Is the UK’s successful digital sector under threat as a result of poor connectivity? Today the House of Lords committee on digital skills said that internet provision in London is among the worst in Europe’s capital cities, falling behind the likes of Romania's Bucharest and even the isolated capital of Iceland, Reykjavik, to 26th place.
‘The Committee…found that internet provision in the UK needs a boost,’ said its chair, Baroness Morgan. ‘It's unacceptable that some urban areas still experience 'not-spots', particularly where the lack of internet directly affects the UK’s ability to compete.

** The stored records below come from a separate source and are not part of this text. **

AGORA 1.03 Granulicatella elegans ATCC 700633: Cholesterol metabolism
Organism: Granulicatella elegans ATCC 700633
4 reactions and 4 genes.

- Dimethylallyl diphosphate + Isopentenyl diphosphate => Geranyl diphosphate + Diphosphate in the cytosol. Dimethylallyltranstransferase (EC 2.5.1.1), encoded by unknown gene and g.2649.peg.1191 and g.2649.peg.1191 and g.2649.peg.1191.
- Geranyl diphosphate + Isopentenyl diphosphate => Farnesyl diphosphate + Diphosphate in the cytosol. Geranyltranstransferase (EC 2.5.1.10), encoded by (g.2649.peg.1191 and g.2649.peg.1191 and g.2649.peg.1191 and unknown gene) or g.2649.peg.1191.
- Farnesyl diphosphate + Isopentenyl diphosphate => 2-trans,6-trans,10-trans-geranylgeranyl diphosphate(3-) + Diphosphate in the cytosol. Farnesyltranstransferase (EC 2.5.1.29), encoded by g.2649.peg.1191 or g.2649.peg.199 or g.2649.peg.874.
- Farnesyl diphosphate + Isopentenyl diphosphate => Diphosphate + trans,trans,cis-Geranylgeranyl diphosphate in the cytosol. Farnesyltranstransferase (Trans, Trans, Cis-Geranylgeranyl Diphosphate-Generating) (EC 2.5.1.-), encoded by g.2649.peg.1055.
Atrazine degradation in Lactobacillus gasseri DSM 14869
Subsystem of Lactobacillus gasseri DSM 14869 (Tjmoutinho/Lactobacillus), a genome-scale metabolic model of Lactobacillus gasseri DSM 14869. It holds 4 reactions and 3 genes.
The model file names no subsystems; reactions are grouped by the subsystem or pathway that their identifiers have in BiGG, VMH, KEGG or MetaCyc.

- H2O + H+ + Cyromazine ⇌ NH3 + N-Cyclopropylammeline in the cytosol. rxn04779 (EC 3.5.4.-), encoded by 1380360_._3_._peg_._1289.
- H2O + H+ + N-Cyclopropylammeline ⇌ NH3 + N-Cyclopropylammelide in the cytosol. rxn04780 (EC 3.5.4.-), encoded by 1380360_._3_._peg_._1289.
- H2O + H+ + N-Cyclopropylammelide ⇌ Cyanuric acid + Cyclopropylamine in the cytosol. rxn04781 (EC 3.5.4.-), encoded by 1380360_._3_._peg_._1289.
- H2O + Biuret ⇌ NH3 + Allophanate in the cytosol. biuret amidohydrolase (EC 3.5.1.84), encoded by 1380360_._3_._peg_._1532 or 1380360_._3_._peg_._360.
One subsystem of AGORA2 Escherichia coli BCE007 MS 11, a genome-scale metabolic model of Escherichia coli BCE007 MS 11, version 2.01: 27 reactions and 35 genes.

- 5 Methyltetrahydropteroyltri L glutamate + S-Adenosyl-L-homocysteine + H+ <-> S-Adenosyl-L-methionine + Tetrahydropteroyltri L glutamate in the cytosol. Methyltransferase (EC 2.1.1.-), encoded by WP_000153907.1 or ECBCE007MS11_RS04825.
- 3 S-Adenosyl-L-methionine <-> 3 5-Methylthioadenosine + 4 H+ + Nicotianamine in the cytosol. S-adenosyl-L-methionine:S-adenosyl-L-methionine 3-amino-3-carboxypropyltransferase, encoded by ECBCE007MS11_RS12215.
- S-Adenosyl-L-homocysteine + H2O <-> Adenine + S-Ribosyl-L-homocysteine in the cytosol. S-adenosylhomocysteine nucleosidase reversible (EC 3.2.2.9), encoded by ECBCE007MS11_RS23530 and ECBCE007MS11_RS23530.
- S-Ribosyl-L-homocysteine -> 4,5-dihydroxy-2,3-pentanedione + L-homocysteine in the cytosol. S-ribosylhomocysteine cleavage enzyme (EC 4.4.1.21), encoded by ECBCE007MS11_RS10710 or WP_001130211.1.
- L-homocysteine + L-serine -> L-cystathionine + H2O in the cytosol. Cystathionine Beta-Synthase (EC 4.2.1.22), encoded by 1116113.3.2727_5.peg or 1116113.3.2736_7.peg.
- L-cystathionine + H2O -> L-homocysteine + Ammonium + Pyruvate in the cytosol. cystathionine b-lyase (EC 4.4.1.8), encoded by ECBCE007MS11_RS08545.
- 5-Methyltetrahydrofolate + L-homocysteine -> H+ + L-methionine + 5,6,7,8-Tetrahydrofolate in the cytosol. Methionine Synthase (EC 2.1.1.13), encoded by 1116113.3.4576.peg.
- ATP + H2O + L-methionine -> S-Adenosyl-L-methionine + phosphate + Diphosphate in the cytosol. Methionine Adenosyltransferase (EC 2.5.1.6), encoded by ECBCE007MS11_RS09525.
- H2O + L-methionine -> 2-Oxobutanoate + Methanethiol + Ammonium in the cytosol. methionine g lyase (EC 4.4.1.11), encoded by ECBCE007MS11_RS14610.
- H2O + O-Succinyl-L-homoserine <-> 2-Oxobutanoate + H+ + Ammonium + Succinate in the cytosol. O-succinylhomoserine lyase (elimination), reversible (EC 4.2.99.9), encoded by WP_001295694.1 or ECBCE007MS11_RS04285.
- L-cysteine + O-Succinyl-L-homoserine <-> L-cystathionine + H+ + Succinate in the cytosol. O-succinylhomoserine lyase reversible (EC 4.2.99.9), encoded by WP_001295694.1 or ECBCE007MS11_RS04285.
- L-methionine <-> 2-Aminobut-2-enoate + Methanethiol in the cytosol. L-methionine methanethiol-lyase, encoded by ECBCE007MS11_RS14610.
- L-Methionine Sulfoxide + Reduced thioredoxin <-> H2O + L-methionine + Oxidized thioredoxin in the cytosol. L-methionine-S-oxide reductase, reversible (EC 1.8.4.13, 1.8.4.14), encoded by ECBCE007MS11_RS02760.
- O-Acetyl-L-serine + Reduced thioredoxin + thiosulfate(2-) <-> Acetate + L-cysteine + H+ + Sulfite + Oxidized thioredoxin in the cytosol. cysteine synthase (Thiosulfate) (EC 2.5.1.47), encoded by ECBCE007MS11_RS12215.
- L-cysteine + H2O -> Hydrogen sulfide + Ammonium + Pyruvate in the cytosol. Cysteine Desulfhydrase (EC 4.4.1.1), encoded by ECBCE007MS11_RS08545.
- O-Acetyl-L-serine + Hydrogen sulfide -> Acetate + L-cysteine + H+ in the cytosol. cysteine synthase (EC 2.5.1.47), encoded by 1116113.3.2727_5.peg or 1116113.3.2736_7.peg.
- O-Acetyl-L-homoserine + L-cysteine -> Acetate + L-cystathionine + H+ in the cytosol. O-Acetyl-L-homoserine succinate-lyase (adding cysteine) (EC 2.5.1.48), encoded by 1116113.3.4499.peg.
- 3-Sulfolactate <-> H+ + Pyruvate + Sulfite in the cytosol. 3-sulfolactate bisulfite-lyase, encoded by ECBCE007MS11_RS15950 or WP_001397342.1.
- 3-mercaptopyruvate + Sulfite -> Pyruvate + thiosulfate(2-) in the cytosol. 3-Mercaptopyruvate:Cyanide Sulfurtransferase (EC 2.8.1.2), encoded by WP_000951213.1 or ECBCE007MS11_RS19925.
- 5 Methyltetrahydropteroyltri L glutamate + L-homocysteine -> L-methionine + Tetrahydropteroyltri L glutamate in the cytosol. 5 methyltetrahydropteroyltriglutamate homocysteine S methyltransferase (EC 2.1.1.14), encoded by 1116113.3.4382_18.peg.
- L-homoserine + Succinyl-CoA -> CoA + O-Succinyl-L-homoserine in the cytosol. homoserine O-succinyltransferase (EC 2.3.1.46), encoded by 1116113.3.4569.peg.
- 3-Mercaptolactate + NAD+ <-> H+ + 3-mercaptopyruvate + NADH in the cytosol. 3-Mercaptolactate:NAD+ Oxidoreductase (EC 1.1.1.27), encoded by ECBCE007MS11_RS06005.
- hydrogen cyanide + 3-mercaptopyruvate -> H+ + Pyruvate + thiocyanate in the cytosol. 3-Mercaptopyruvate Sulfurtransferase (EC 2.8.1.2), encoded by ECBCE007MS11_RS19925 or WP_000951213.1.
- Phosphoadenosine phosphosulfate + Reduced thioredoxin -> 2 H+ + adenosine 3,5-bismonophosphate(4-) + Sulfite + Oxidized thioredoxin in the cytosol. RE3009C, encoded by (unknown gene and ECBCE007MS11_RS10340) or (WP_000213028.1 or WP_000526503.1).
- Acetyl-CoA + L-serine -> O-Acetyl-L-serine + CoA in the cytosol. Serine acetyltransferase (EC 2.3.1.30), encoded by 1116113.3.4139_1.peg or 1116113.3.459_4.peg or 1116113.3.5335_1.peg.
- 2-keto-4-methylthiobutyrate + L-glutamate -> 2-Oxoglutarate + L-methionine in the cytosol. 2-keto-4-methylthiobutyrate transamination (EC 2.6.1.5, 2.6.1.57), encoded by ECBCE007MS11_RS20780.
- L-serine -> Ammonium + Pyruvate in the cytosol. L-Serine Ammonia-Lyase Ec:4.3.1.17, encoded by WP_000624298.1 or WP_000622130.1 or ((ECBCE007MS11_RS10165 or ECBCE007MS11_RS08065 or ECBCE007MS11_RS15135) and (ECBCE007MS11_RS10165 or ECBCE007MS11_RS15135 or ECBCE007MS11_RS08065)).

Subsystem: Methionine and cysteine metabolism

‘Also, in some parts of the UK, as many as 20% of the population has never used the internet. Only when the Government treats the internet as a utility, as important and vital for people as water or electricity, will these issues be addressed.’
The news comes on the same day as claims that BT, which is responsible for most of Britain’s broadband network through its Openreach subsidiary, is in line to win a Government contract to become a bailiff. The Evening Standard reported that it had fought off competition from the likes of Capita and IBM to be the preferred bidder for a £675m contract that would see it collecting billions of pounds worth of fines on behalf of the Ministry of Justice. BT has declined to comment.
This comes less than a week after the telecoms giant agreed to pay almost £1bn for rights to broadcast some Premier League games as it works to boost the success of its TV packages. With so many businesses and consumers struggling with poor broadband speeds perhaps BT should focus on improving our connectivity, as it’s paid to by the Government, rather than knocking on debtors’ doors and filling the pockets of Wayne Rooney.